* Links Ubiquinol and Ubiquinone. 2 Ubiquinol + Oxygen + 4 H+ <=> 2 Ubiquinone + 2 H2O + 4 H+ (R11325, EC 7.1.1.7). Catalysed by cytochrome bd ubiquinol oxidase subunit I: cydA (CMS1767); cytochrome bd ubiquinol oxidase subunit II: cydB (CMS1766).
* L-Homocysteine <=> L-Methionine. S-Methyl-L-methionine + L-Homocysteine <=> 2 L-Methionine (R11063, EC 2.1.1.10). Catalysed by homocysteine S-methyltransferase: mmuM (CMS2974).
* meso-2,6-Diaminoheptanedioate <=> UDP-N-acetylmuramoyl-L-alanyl-gamma-D-glutamyl-meso-2,6-diaminopimelate. ATP + UDP-N-acetylmuramoyl-L-alanyl-D-glutamate + meso-2,6-Diaminoheptanedioate <=> ADP + Orthophosphate + UDP-N-acetylmuramoyl-L-alanyl-gamma-D-glutamyl-meso-2,6-diaminopimelate (R02788, EC 6.3.2.13). Catalysed by UDP-N-acetylmuramoyl-L-alanyl-D-glutamate--2,6-diaminopimelate ligase: murE (CMS1368).
* UDP-N-acetylmuramoyl-L-alanyl-gamma-D-glutamyl-meso-2,6-diaminopimelate <=> UDP-N-acetylmuramoyl-L-alanyl-D-glutamyl-6-carboxy-L-lysyl-D-alanyl-D-alanine. ATP + UDP-N-acetylmuramoyl-L-alanyl-gamma-D-glutamyl-meso-2,6-diaminopimelate + D-Alanyl-D-alanine <=> ADP + Orthophosphate + UDP-N-acetylmuramoyl-L-alanyl-D-glutamyl-6-carboxy-L-lysyl-D-alanyl-D-alanine (R04617, EC 6.3.2.10). Catalysed by UDP-N-acetylmuramoyl-tripeptide--D-alanyl-D-alanine ligase: murF (CMS1369).
* UDP-N-acetylmuramoyl-L-alanyl-D-glutamyl-6-carboxy-L-lysyl-D-alanyl-D-alanine <=> Undecaprenyl-diphospho-N-acetylmuramoyl-L-alanyl-D-glutamyl-meso-2,6-diaminopimeloyl-D-alanyl-D-alanine. UDP-N-acetylmuramoyl-L-alanyl-D-glutamyl-6-carboxy-L-lysyl-D-alanyl-D-alanine + di-trans,poly-cis-Undecaprenyl phosphate <=> UMP + Undecaprenyl-diphospho-N-acetylmuramoyl-L-alanyl-D-glutamyl-meso-2,6-diaminopimeloyl-D-alanyl-D-alanine (R05630, EC 2.7.8.13). Catalysed by phospho-N-acetylmuramoyl-pentapeptide-transferase: mraY (CMS1370).
* Undecaprenyl-diphospho-N-acetylmuramoyl-L-alanyl-D-glutamyl-meso-2,6-diaminopimeloyl-D-alanyl-D-alanine <=> Undecaprenyl-diphospho-N-acetylmuramoyl-(N-acetylglucosamine)-L-alanyl-D-glutamyl-meso-2,6-diaminopimeloyl-D-alanyl-D-alanine. Undecaprenyl-diphospho-N-acetylmuramoyl-L-alanyl-D-glutamyl-meso-2,6-diaminopimeloyl-D-alanyl-D-alanine + UDP-N-acetyl-alpha-D-glucosamine <=> Undecaprenyl-diphospho-N-acetylmuramoyl-(N-acetylglucosamine)-L-alanyl-D-glutamyl-meso-2,6-diaminopimeloyl-D-alanyl-D-alanine + UDP (R05032, EC 2.4.1.227). Catalysed by UDP-N-acetylglucosamine--N-acetylmuramyl-(pentapeptide) pyrophosphoryl-undecaprenol N-acetylglucosamine transferase: murG (CMS1373).
* Sucrose <=> D-Glucose + D-Fructose. Sucrose + H2O <=> D-Fructose + D-Glucose (R00801, EC 3.2.1.20, 3.2.1.26). Catalysed by alpha-glucosidase: CMS2611; beta-fructofuranosidase: CMS0938.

* * * * *

ASSIGNMENT: Exactly the lines from the one containing "di-trans,poly-cis-Undecaprenyl phosphate <=>" through the end of the records above should be returned, with both ends kept.

SOLUTION FOR THIS PROBLEM:
* UDP-N-acetylmuramoyl-L-alanyl-D-glutamyl-6-carboxy-L-lysyl-D-alanyl-D-alanine <=> Undecaprenyl-diphospho-N-acetylmuramoyl-L-alanyl-D-glutamyl-meso-2,6-diaminopimeloyl-D-alanyl-D-alanine. UDP-N-acetylmuramoyl-L-alanyl-D-glutamyl-6-carboxy-L-lysyl-D-alanyl-D-alanine + di-trans,poly-cis-Undecaprenyl phosphate <=> UMP + Undecaprenyl-diphospho-N-acetylmuramoyl-L-alanyl-D-glutamyl-meso-2,6-diaminopimeloyl-D-alanyl-D-alanine (R05630, EC 2.7.8.13). Catalysed by phospho-N-acetylmuramoyl-pentapeptide-transferase: mraY (CMS1370).
* Undecaprenyl-diphospho-N-acetylmuramoyl-L-alanyl-D-glutamyl-meso-2,6-diaminopimeloyl-D-alanyl-D-alanine <=> Undecaprenyl-diphospho-N-acetylmuramoyl-(N-acetylglucosamine)-L-alanyl-D-glutamyl-meso-2,6-diaminopimeloyl-D-alanyl-D-alanine. Undecaprenyl-diphospho-N-acetylmuramoyl-L-alanyl-D-glutamyl-meso-2,6-diaminopimeloyl-D-alanyl-D-alanine + UDP-N-acetyl-alpha-D-glucosamine <=> Undecaprenyl-diphospho-N-acetylmuramoyl-(N-acetylglucosamine)-L-alanyl-D-glutamyl-meso-2,6-diaminopimeloyl-D-alanyl-D-alanine + UDP (R05032, EC 2.4.1.227). Catalysed by UDP-N-acetylglucosamine--N-acetylmuramyl-(pentapeptide) pyrophosphoryl-undecaprenol N-acetylglucosamine transferase: murG (CMS1373).
* Sucrose <=> D-Glucose + D-Fructose. Sucrose + H2O <=> D-Fructose + D-Glucose (R00801, EC 3.2.1.20, 3.2.1.26). Catalysed by alpha-glucosidase: CMS2611; beta-fructofuranosidase: CMS0938.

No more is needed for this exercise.